On Fitting In..

August 6, 2010

I don’t fit in.

There.  I said it.

I’ve never been part of the cool crowd.  In fact, I’m not even sure I’ve ever been part of a “crowd” at all. 

At work I am very much a minority.  I’m  a 20-something female surrounded by baby boomer gentlemen.  The few women that do work in the same building that I work in tend to have their own little group (they consist of 40-60 year old females who work out together daily and never eat lunch because they’re afraid lunch will make their metabolism die).

I obviously don’t fit in with this group either. 

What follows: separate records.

6hr methylene dianiline
Rattus norvegicus, Enrichr library TG GATES 2020

Set type: genes differentially expressed in rat or human cells and tissues after a compound
Resource: https://toxico.nibiohn.go.jp/english/

Genes (1293):
Ltbp4, Rab6a, Pgam5, Pcbp2, Lonp2, Cdk14, Kctd2, Spon2, Dcakd, Trio, Nudt18, Htatip2, Tfcp2, Slc22a23, Bco1, Timm9, Cobll1, Mpdz, S1pr2, EIF3J1, Prkar2a, Rbm15, Rusc2, Litaf, Snap23,
Ampd2, Ppp2r5e, Ccl26, Pvr, Tiparp, Mmp3, Palm2akap2, Rchy1, Stim2, Mettl15, Olfml1, Ddx19b, Pgrmc2, Nrep, Shank2, Asah2, Ppp1r14a, Meis1, Ppp1r12a, Cemip, Asph, Ghitm, Clcn6, Kcnj8, Cdh2,
Lysmd3, Txnrd1, Tceal1, Khnyn, Abhd10, Ctdsp2, Ube2b, Zfhx3, Cyp51, Nacc2, Gnpnat1, Bmp5, Pla2g12a, Stat3, Tnfaip3, Igfbp1, Sorbs1, Plpp2, Hmox1, Kcnk5, Pank1, Ero1b, Tcf7l2, Plekha1, Map2k6,
Bfar, Inpp5b, Hmmr, Ctr9, Zfp846, Trmt61a, Usp54, Gnl3, Rnf141, Osgin1, Ccdc125, Slc35e1, Ints6l, Nxt2, Usp9x, Rbp7, Tnfaip2, Noc2l, Zfp568, Tbx3, Tle2, Dusp19, Tnfrsf21, Lsm10, LOC100909928,
Pkdcc, Adamts7, LOC102552343, Ggct, Tsc22d1, ZNF436, Smco4, Purg, Rgs2, LOC102554796, Emc9, Ctc1, Fads1, Wdr26, Cks2, Hccs, Zc3h7a, Nip7, Pigh, Fam91a1, Tppp, Utp25, Ttc8, Mycbp2, Tril,
Tmem231, Tmem140, RGD1559600, Slc25a29, Lix1l, Slc67a2, Zfhx4, Trim14, Jun, Prkd3, Siva1, Hsd17b2, Tom1l2, Srsf2, Ca14, Smad7, Ncapd2, Pard6b, Fam20c, LOC102546420, Aqp8, Esf1, Dusp5, Mfsd2a, Nqo2,
Ppif, Pias3, Bbs9, Add1, Dph5, Egr1, Lrpprc, Slc3a2, Noct, Maff, Vipr1, Cdk4, Pip4k2b, Tent5c, Hdhd3, Dnaaf9, Trmt6, Nudt16l1, PLAC9A, Extl1, Zranb3, Rhobtb1, Pisd, Cnn3, Ciapin1,
Tjp2, Cebpz, LOC100361067, Serpine1, Acer2, Psd3, Cby1, Rad17, Manba, Btg3, Nr2f2, Atp6ap1l, Id4, Hsph1, Abce1, Sdsl, Neurl4, Grem2, Resf1, Ttpal, Bri3, Hnrnpd, Arhgap26, Timm17a, Tnfrsf12a,
Ppp1r15a, Otud4, S1pr3, Bcar1, Map3k12, Rab33b, Btbd2, Zbtb4, Pth1r, Stk17b, Ube2h, Lrrc8d, Zfp266, Islr, Slc38a2, Capn5, Idh3a, Pacsin3, Cherp, Atf3, Pld1, Dcaf17, Mlc1, Eif2s1, Heatr4,
Spsb3, Mboat1, Kng2, Pcdh18, Kti12, Gsap, Acss2, Btg2, Lhx2, Trim5, Ifi35, Tmtc1, Ptgr1, Naa40, Apex1, Tnfrsf1a, Gnb5, Hnrnpm, Ntng1, Ccar1, Tmem39a, Psmd1, Stxbp6, Gas5, Myo1b,
Mapre3, Ppan, Wdr70, Gdf15, Tars3, Ier3, Cbx2, Lgsn, Prxl2c, Plrg1, Ube2n, Nploc4, Slc6a6, Faxdc2, Sema3d, G0s2, Hao2, Dbt, Rasgef1b, Ctdp1, Acbd4, Actn1, Pdk4, Adra2b, Bloc1s5,
Slc35d2, Cdkl2, Ttc9c, Lrrfip1, Prkra, Rad52, Zmynd8, Il1r1, Robo2, Coq10b, Mrps31, Ptger3, Pdzd8, Imp3, Cc2d2a, Zfand5, Gucy1b2, Thbd, Sptbn2, Aox1, Setmar, Nmnat3, Psmd3, Alkbh2, Smn1,
TGIF2LX1, Rrp12, Rangap1, Mppe1, Naa15, Socs3, Numb, Il10rb, St3gal6, Eva1a, Sars1, Cyth3, Mpi, Lrig1, Ankrd46, Kitlg, Aldh1a3, Thrb, Ramac, Gfra3, Kdm8, C11h21orf91, Rps6ka5, Trim2, Fgfr3,
Psmc6, Chic2, Nmrk1, Msmo1, Rab5if, Plin3, Mtpap, Ltv1, Gadd45a, Mak16, Mid1ip1, Rerg, Smagp, Smarca2, Ccno, Abhd14a, Mmp14, Psmd14, Trim45, Polr1b, Nr0b2, Pnpo, Shkbp1, Hacl1, Nfe2l2,
Dbp, Cinp, Pf4, Lenep, Rffl, Aldh1l1, Mettl8, Nsdhl, Inpp5f, Adamts9, Oaf, Zc3h6, Lpcat3, Pa2g4, C1qtnf7, P2ry14, Stbd1, Ptrh2, Micall1, Dram2, Cxcl11, Arrdc4, Pdp2, Ccl21, Ldaf1,
Plaa, Klf12, Ripk4, Hic1, Ptgis, Fbxo30, Etv6, Bcl3, Lmo4, Paxip1, Cdkn1a, Adgrf5, LOC100912167, Agtr1a, Rpp38, Tm2d3, Psmd12, Net1, Heatr1, Pdcd4, B4galt5, Adamtsl4, Med31, Cisd2, Glyat,
Ppp1r3b, Arih2, Hnf1b, Akr1b15, TRIM34B, Lima1, Timeless, Plpp3, Vnn1, Zfyve1, Azin1, Dock11, Setdb1, Mapkapk2, Pank3, SUPT3, Phldb2, Dnajc5, Cbll1, Efcab7, Foxf1, Dst, Deptor, Tp53inp1, Zfp704,
Adh1c, Commd7, Atg2a, Nfib, Kank2, Prelid3b, Ubr4, Rnmt, Dyrk2, Riok2, Tef, Sltm, Tut4, Hsf2, Hspa1a, Hps6, Stag2, Zfyve26, Galnt11, C2cd5, Fdps, Ift25, Slc7a11, Ptdss2, Nol10,
LOC134484068, Slc25a10, Lrrn3, Arhgap6, LOC100912041, Dhdds, Ddx3x, Adgrv1, Tnfsf12, Hykk, Dnajb4, Pabpc1l2a, Dhx30, Hnrnpdl, Sowahb, Slc13a4, Tnk2, Sys1, Api5, Edem1, Tbrg4, C5h1orf210, Ldhb, Wasf1, Stx2,
Hrk, Nifk, Zfp608, Ccdc120, Gck, Slc7a1, Gypc, Xrcc6, Ndufaf4, Larp1, Taf5, Nudt4, Cxcl10, Ube2d1, Plekha4, Prss23, Cebpd, Cep152, Hes6, Tmem204, Slc20a1, Rhob, Tcf7l1, Cyp1a1, Tmcc1,
Mal2, Gtf3c4, Tec, Abcc9, Mtmr12, Eif1-ps3, C15h14orf93, Pyroxd2, Rfx7, Tmco6, Tmem268, Ddx18, Mapre1, Clock, Dstl1, Acy3, Dusp14, Dusp6, Tmem161b, Erc1, Cyp8b1, LOC102551991, Emc6, Ireb2, Lrrc42,
Tet3, Epm2aip1, Alpl, Aopep, Sdad1, Dnajb9, Crebzf, Cdc34, Ppil4, Fastkd2, Acsl1, Nus1, Arhgef19, Srgap2, Efhd1, Wdr43, Lzts3, Atosa, Tatdn2, Slc12a7, Prmt7, Ube2v2, Fam171b, Pofut2, Utp3,
Pitpnb, Foxa2, Mrto4, LOC102546432, Tmem62, Zfp639, Rexo4, Simc1, Uspl1, Mxra8, Nolc1, Srxn1, Ptpn2, Prep, Tyw1, Insig1, Mtmr7, Aebp2, Nr1i3, Pcolce, Mgat4b, Rrp1, H2bc21, Pdlim2, Pdzrn3,
Rnf139, Pde12, Il17ra, Ptpn21, Psma5, Mrpl49, Cyp26a1, Olr59, Gtf2h1, Arhgef26, Hsd17b7, Utp14a, Rcan1, Mafb, Cars2, Topbp1, Rin2, Dnajc2, Plekha5, Pwwp3a, Onecut2, Gsr, Tsc22d3, Prelp, Riok1,
Sod3, L3mbtl3, Cyp26b1, Pik3ap1, Lrrc28, Noc4l, Tnfrsf1b, Satb2, Tat, Dgkd, Ranbp2, LOC102554026, Map7d1, Khdrbs3, Myc, Rcbtb1, Ppat, Dao, Slc35a5, Slc13a5, Nup93, Abcc6, Alg10, Adrm1, Mtfmt,
Acly, Dnmbp, Fbxl6, Cry1, Zwint, Evi5, Tmem17, Eef2k, Caprin2, Gprasp3, Bet1l, Crem, Arhgef37, Cited2, Ndel1, LOC100910558, Lama3, Znhit3, Nsfl1c, Luc7l1, Zfp622, Colec11, Usp36, Aass, Psmc1,
Anks4b, Baz1a, Lmo7, Bmyc, Bmf, Osbpl11, Alyref, Atp11c, Ftsj3, Fmo5, Tcf21, Igsf10, Timm8a1, Eif2b3, Marcks, Tnrc18, Tmem86a, Aff4, Mex3b, Rbms3, Per3, Akr1c3, Flad1, Naa16, Senp2,
Abca1, Slc19a2, Ak4, Rnls, Rabgef1, Pus3, Zfp758, Fam117b, Ddhd2, Nop56, Utp6, Paqr7, Mbnl3, Igip, Kank1, Kif16b, Shf, Mdm2, Rabep1, Rora, Mbnl2, Mcts2, Asl, Slc29a1, Shc1,
Prmt2ip, Senp7, Calcrl, Slc22a30, Rpf2, Exph5, LOC102553917, Abhd6, Ephb4, Slc41a3, Me1, Zfp213, Arrdc3, Zfp780b, Coprs, Iars1, Tmem144, Tyw2, Mybbp1a, Ctdspl, Ech1, Ttc1, Elovl6, Bbs2, Krcc1,
Selenos, Cks1b, Ing1, Ift140, Nedd9, Eeig1, Taf4b, Hectd2, Rab11fip5, Serpine2, Nr3c1, AKR7A5, Phf19, Brix1, Psmd9, Veph1, Utp4, Syncrip, Fam98a, Reln, Mrnip, Cdc42ep3, Slc16a12, Vps37a, Trim26,
Stx17, Huwe1, Amigo2, Cldn3, Trim36, Ets2, Ikbip, Thap3, Afmid, Sebox, H2AW, Nfil3, Bdh2, Shpk, Ceacam1, Csad, Sptan1, Rnf170, Mllt3, Slc1a4, Prpf4b, Tent5a, Cxcl1, Gpt2, Ddx21,
Tmem50b, Gna14, Lrat, Ubxn2a, Foxred1, Klhl5, Dnm1l, Rb1, Abi3bp, Ormdl3, Frmpd4, Cyyr1, Zfp612, Bkgd, Gab1, Prpf3, Ehbp1, Olfml3, Rapgef4, Cwc22, Fbxl4, Ahctf1, Zfp697, Rab30, Jmjd6,
Lin7a, Gne, Bmal1, Corin, Psmc2, Ier2, Vasn, Nfkbiz, Anp32a, Plaur, Ube2g2, Ppl, Fdft1, Sorl1, Sord, Gskip, Limk2, Cstf2t, Dnajc7, LOC102547700, Tubb4b, Igtp, Gpd2, Fxyd6, Cep70,
Fn3k, Mafg, Psmc5, Afp, Dnajb5, Egr2, Nid2, Lrsam1, Zbtb38, Aco2, Atad3a, Mlxipl, C4h2orf68, Fn3krp, Rraga, Sfxn5, Otud6b, Snx10, Stn1, Arvcf, Reps2, Hmgcs1, Sirpa, Dtx4, Aldoa,
Cxcl12, Tmem218, Kiaa0232, Lyst, C1h19orf12, Efna1, Prdm10, Gde1, Nat8, Ltbp1, Pcsk9, Irf1, Dhrs3, Abcb1a, Esrrg, Ppp1r2, Eef1e1, Wwc2, Afg2a, Fmo4, Midn, Kif20b, Chpf2, Mmp2, Epn2,
Itpr1, Wdr12, Atp6v1b2, Chlsn, Sh3yl1, Pomk, Bckdk, Ccdc117, Xiap, Hexim1, Zfp426, Junb, Fabp12, Atxn7l1, Acot12, Slc9a6, Sox6, Tsr1, Tom1l1, Tuba4a, Adgrl2, Adipor2, Slc22a4, Sfi1, Irs2,
Nat8f4, Slc25a38, Sds, Fam120b, Bop1, Rnd1, Efna5, Acot4, Leprot, Polr1a, Myorg, Adcy6, Rassf1, LOC100912602, Chac2, Zfp395, Pamr1, Cdk8, Asb5, Poc1b, Sult1c2a, Ednrb, Nars1, Eva1b, Ufd1,
Lamc1, Csk, Nr1h4, Tgfbr2, Prps1, Gmps, Rtn4rl1, Anapc2, Cyp7a1, Atf4, Wdr75, Peli1, Idi1, Trib1, Twf1, Cipc, Lgalsl, Ctdsp1, Got1, Naa20, Eif3b, Manea, Zcchc24, Creb3, Chek1,
Mt2, Acat2, Dot1l, Cnot6l, Pnrc1, Tmem150a, G3bp1, Fnip2, Cadm1, Pold3, Cgn, Ercc8, Polr1e, Rwdd3, Rnf217, Klrg1, Ccn2, Dact2, Nol8, Hspb8, LOC102554630, Tacc2, Por, LOC102551251, Bltp3a,
Ramp1, Emid1, Mgll, Ssh3, Tomm20, U2af1, Ppp4r3a, Insig2, Angptl6, Zbtb44, Zbtb18, Kif21a, Spryd7, Glt8d1, Fpgs, Pprc1, Zdhhc23, Crls1, Eif1ad, Nufip2, Eif2b4, Bbs5, Il7, Gnl2, Steap4,
Zfp143, Xylb, Cd163, Lrig3, Nufip1, Ccdc86, Gpr108, Psmc4, Nnmt, Erbb3, Drgx, Nfyb, Etnk2, Utp15, Asf1a, Chdh, Zeb2, Zdhhc7, Id2, Alg2, Ankrd27, Cdk1, Tgif1, Psmg2, Hycc2,
Cdc42ep1, Rgs3, Chd1l, Col14a1, Mcl1, Akap11, Hspa13, Dnajc12, Minpp1, Edrf1, Trim47, Cdip1, Nmral1, Zmym6, Myl9, Abhd5, Ttc3, Ctps1, Rars1, Mmgt2, Cutal, Fndc3a, Gmfb, Zfp467, Fam216a,
Smap1, Bud23, Adnp, Shisa3, Tubb2a, Znrf1, Mrps2, Ncdn, Syne2, Nr1h3, Gart, Akr1c1, Agpat3, Arhgap11a, Mapk9, Lpin2, Afg3l2, Fmo3, Ppp1r10, Slc2a5, Gch1, Cidec, Enc1, Inhba, B3gnt2,
Upf2, Eaf1, Heatr3, Oaz2, Gtpbp4, Plekhh1, Ppp1r15b, C13h1orf115, Ube2f, Irf6, Shroom2, Irx1, Apbb3, Gadd45b, LOC501038, B3galt4, Tbc1d15, Cnot9, Dnal1, Pno1, Nr3c2, Pcgf6, Igfbp3, Cdc23, Ppm1k,
Atp1b1, Aifm2, Prkag2, Mia3, Rpusd3, Rabgap1l, Zfp655, Fam13a, Herpud1, Abhd15, Lurap1l, Samd4b, Eif1a, Cobl, Ctsl, Agtrap, Arhgap24, Sh3bp5, Phtf2, Ap1s3, Pmepa1, St3gal1, Gucy1a1, Polr3d, Rdx,
Dennd2a, Epb41l5, Gyg1, Poglut3, Apobec1, Syne1, Hes1, Acmsd, Il15, Krt18, Zfpm1, Tcerg1, Ddx3x-ps1, Cdc37l1, Rai14, Mvd, Adh4, Smoc1, Fndc3b, Rps13, Zfp672, Mxi1, Plekhb1, Sox4, Mrpl47,
Peli2, Klhl42, Ddb2, Rtp3, Wwc1, L3hypdh, Adra1b, R3hdm2, Tsku, Macrod2, Zfand2a, Scyl3, Nudt2, Btaf1, Hdac11, Ikzf5, Col1a2, Mtap, Carhsp1, Slc26a1, Fem1c, Tasor2, Zfyve21, Ppp1r21, Pak1ip1,
Polr1f, Irgm2, Tfrc, Ppargc1a, Poteml2, Cep76, Aspg, Ivns1abp, Sgk1, Ppp2r5a, Gucy1b1, Large1, Pptc7, Ext1, Fam89a, Eif1b, Spidr, Rnd3, LOC102555400, Tank, Cct8, Nop58, Sesn1, Rreb1, Riox1,
LOC102550246, Mindy3, Eprs1, Tmem185b, Cish, Aimp2, Inhbe, Plekhg5, Rfc1, Slco2a1, Igf2bp3, Phlda3, Cltb, Sdc4, Sephs1, Angptl4, Gpr155, Bambi, Nfkbib, Otud1, Plgrkt, Trub1, Lims2, Maged2, Pex11a,
Pde6d, Phlpp1, Slc25a15, Greb1l, Aurka, Dpysl2, Ccng2, Itgb5, Abhd13, Nt5e, Ift81, Eif4e3, Gpd1l, Hdc, Tubb6, Get1, Arpp19, Foxh1, Zmat1, Unkl, Slc22a8, Cyp1a2, LOC102547242, Galm, Wsb1,
Itga7, Klf6, Klf4, Rab40b, Irak3, Gar1, Mamdc2, Tbc1d14, Rell1, Yars1, Ell2, Atrn, Fkbp5, Fmo1, Slc16a6, Zfp770, Impact, Alkbh1, Ptprd, Slc1a2, Proser2, Eppk1, Hars1, Rufy3, Plxnd1,
Map3k4, Homer1, Aldh3a2, Usp14, Iftap, LOC102550606, Rasd1, Bdh1, Mafk, Msh3, Smlr1, Pced1b, Tnfaip8l1, Pxylp1, Ppfibp2, Ghrl, Oxld1, Pde4b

When I was completing my undergrad studies at a large university I joined a sorority.  For the life of me I tried to fit in with those girls, but truth be told, I never really did.  I didn’t fit with the party girls, the brainy girls, or the “fraternity” girls.  I loved them all dearly, but that doesn’t change the fact that I just didn’t fit in with them–and frankly, I still don’t.

Feeling entirely alone and left out is something that unfortunately happens to me more often than I care to admit.

I suppose some of this is because I refuse to be anyone but myself as much as possible.  Now, that’s not to say that being me isn’t completely subject to change because Lord knows I’m a different person every. single. day.  But I just don’t conform very well.  I’m not a follower in most cases (supporter, yes; follower, no). 

The biggest challenge of not fitting in is coming to terms with the loneliness that ensues.  After this many years of being left out I still haven’t come to terms with it, but I’m working on it.

How about you–do you feel like you fit in?!